Q4. Future of performance training
“I think we now have so much information at our fingertips that we’re actually becoming distracted. It’s very easy to keep adding new tools, new technologies, new ideas, thinking they will enhance performance—but often we’re just diluting what was already working. If we look back five years, we have to ask whether all these additions have really produced better outcomes. Distraction is becoming one of our biggest enemies. We can’t create more time with athletes, so if we keep adding more tasks, we’re just overloading both staff and players. I use the analogy of a backpack—if we keep adding more, we just end up tiring ourselves out. I believe the future is about simplification and consistency. If we reduce the number of ‘new’ inputs, we can apply things more consistently, and that’s what actually allows athletes to adapt and improve over time.”
Q5. Dream technology
“If I had unlimited resources, I would build a single, discreet device that captures everything—something like a continuous monitoring system that combines all the functions we currently separate across multiple tools.
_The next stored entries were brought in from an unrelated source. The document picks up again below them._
One subsystem of 1262845.0 (lanl/friendlyNets), a genome-scale metabolic model of Clostridium sp. CAG:91: 11 reactions and 13 genes.
The model file names no subsystems; reactions are grouped by the subsystem or pathway that their identifiers have in BiGG, VMH, KEGG or MetaCyc.

reaction | equation | compartment | EC | gene rule | PMID
ATP:2-dehydro-3-deoxy-D-gluconate 6-phosphotransferase | 2-keto-3-deoxygluconate + ATP → 2-Keto-3-deoxy-6-phosphogluconate + ADP + H+ | cytosol | 2.7.1.178, 2.7.1.45 | CDD02462.1 | -
6-Phospho-D-glucono-1,5-lactone lactonohydrolase | 6-phospho-D-glucono-1-5-lactone + H2O → 6-Phospho-D-gluconate + H+ | cytosol | 3.1.1.31 | CDC99581.1 or CDD00482.1 | -
2-Deoxy-D-ribose 1-phosphate 1,5-phosphomutase | deoxyribose-1-phosphate ⇌ deoxyribose-5-phosphate | cytosol | 5.4.2.7 | CDD02654.1 | -
2-deoxy-D-ribose-5-phosphate acetaldehyde-lyase (D-glyceraldehyde-3-phosphate-forming) | deoxyribose-5-phosphate ⇌ Acetaldehyde + Glyceraldehyde3-phosphate | cytosol | 4.1.2.4 | CDC99121.1 | -
sedoheptulose-7-phosphate:D-glyceraldehyde-3-phosphate glyceronetransferase | Sedoheptulose7-phosphate + Glyceraldehyde3-phosphate ⇌ D-fructose-6-phosphate + D-Erythrose4-phosphate | cytosol | 2.2.1.2 | CDD03028.1 | -
Sedoheptulose-7-phosphate:D-glyceraldehyde-3-phosphate glycolaldehyde transferase | Glyceraldehyde3-phosphate + Sedoheptulose7-phosphate ⇌ ribose-5-phosphate + D-Xylulose5-phosphate | cytosol | 2.2.1.1 | CDC99604.1 or CDC99608.1 | -
D-ribose-5-phosphate aldose-ketose-isomerase | ribose-5-phosphate ⇌ D-Ribulose5-phosphate | cytosol | 5.3.1.6 | CDC99238.1 | -
D-Ribulose-5-phosphate 3-epimerase | D-Ribulose5-phosphate ⇌ D-Xylulose5-phosphate | cytosol | 5.1.3.1 | CDD00576.1 | -
ATP:D-ribose-5-phosphate diphosphotransferase | ATP + ribose-5-phosphate ⇌ AMP + H+ + PRPP | cytosol | 2.7.6.1 | CDD00511.1 or CDD03836.1 | -
D-Ribose 1,5-phosphomutase | Ribose 1-phosphate ⇌ ribose-5-phosphate | cytosol | 5.4.2.2, 5.4.2.7 | CDD02654.1 | -
ATP:D-Gluconate 6-phosphotransferase | GLCN + ATP → ADP + H+ + 6-Phospho-D-gluconate | cytosol | 2.7.1.12 | CDD00890.1 | -

Genes: CDC99238.1, CDD02462.1, CDD00576.1, CDC99581.1, CDD00482.1, CDD03028.1, CDD02654.1, CDC99121.1, CDD00511.1, CDD03836.1, CDC99604.1, CDC99608.1, CDD00890.1

Subsystem: Pentose phosphate pathway
GCA_003315195.1 (dienerlab/2026_strain_course): tetrapyrrole biosynthesis II (from glycine)
Organism: an organism or community that the file does not name
3 reactions and 2 genes.

1. 5-aminolevulinate hydro-lyase (adding 5-aminolevulinate and cyclizing; porphobilinogen-forming), EC 4.2.1.24
   2 5-Aminolevulinate → 2 H2O + H+ + Porphobilinogen  (cytosol)
   Genes: QNRV01000002_1_185

2. porphobilinogen:(4-[2-carboxyethyl]-3-[carboxymethyl]pyrrol-2-yl)methyltransferase (hydrolysing), EC 2.5.1.61
   H2O + 4 Porphobilinogen → 4 NH3 + Hydroxymethylbilane  (cytosol)
   Genes: QNRV01000013_1_33

3. Hydroxymethylbilane hydro-lyase(cyclizing), EC 4.2.1.75
   Hydroxymethylbilane ⇌ H2O + UroporphyrinogenIII  (cytosol)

I want to see how an athlete moves from fatigue back to readiness, how travel impacts them, how they respond to both physical and mental stress over time. Right now, a lot of what we do is still a best guess, especially early in the training week. Ideally, we’d have continuous physiological data that helps us make better decisions day by day. The key is that it has to be simple—players don’t want to wear more technology, they want to wear less. At the moment, we risk turning athletes into robots by asking them to wear multiple devices. The goal should be one solution that gives us richer insights while staying completely in the background and allowing athletes to perform naturally.”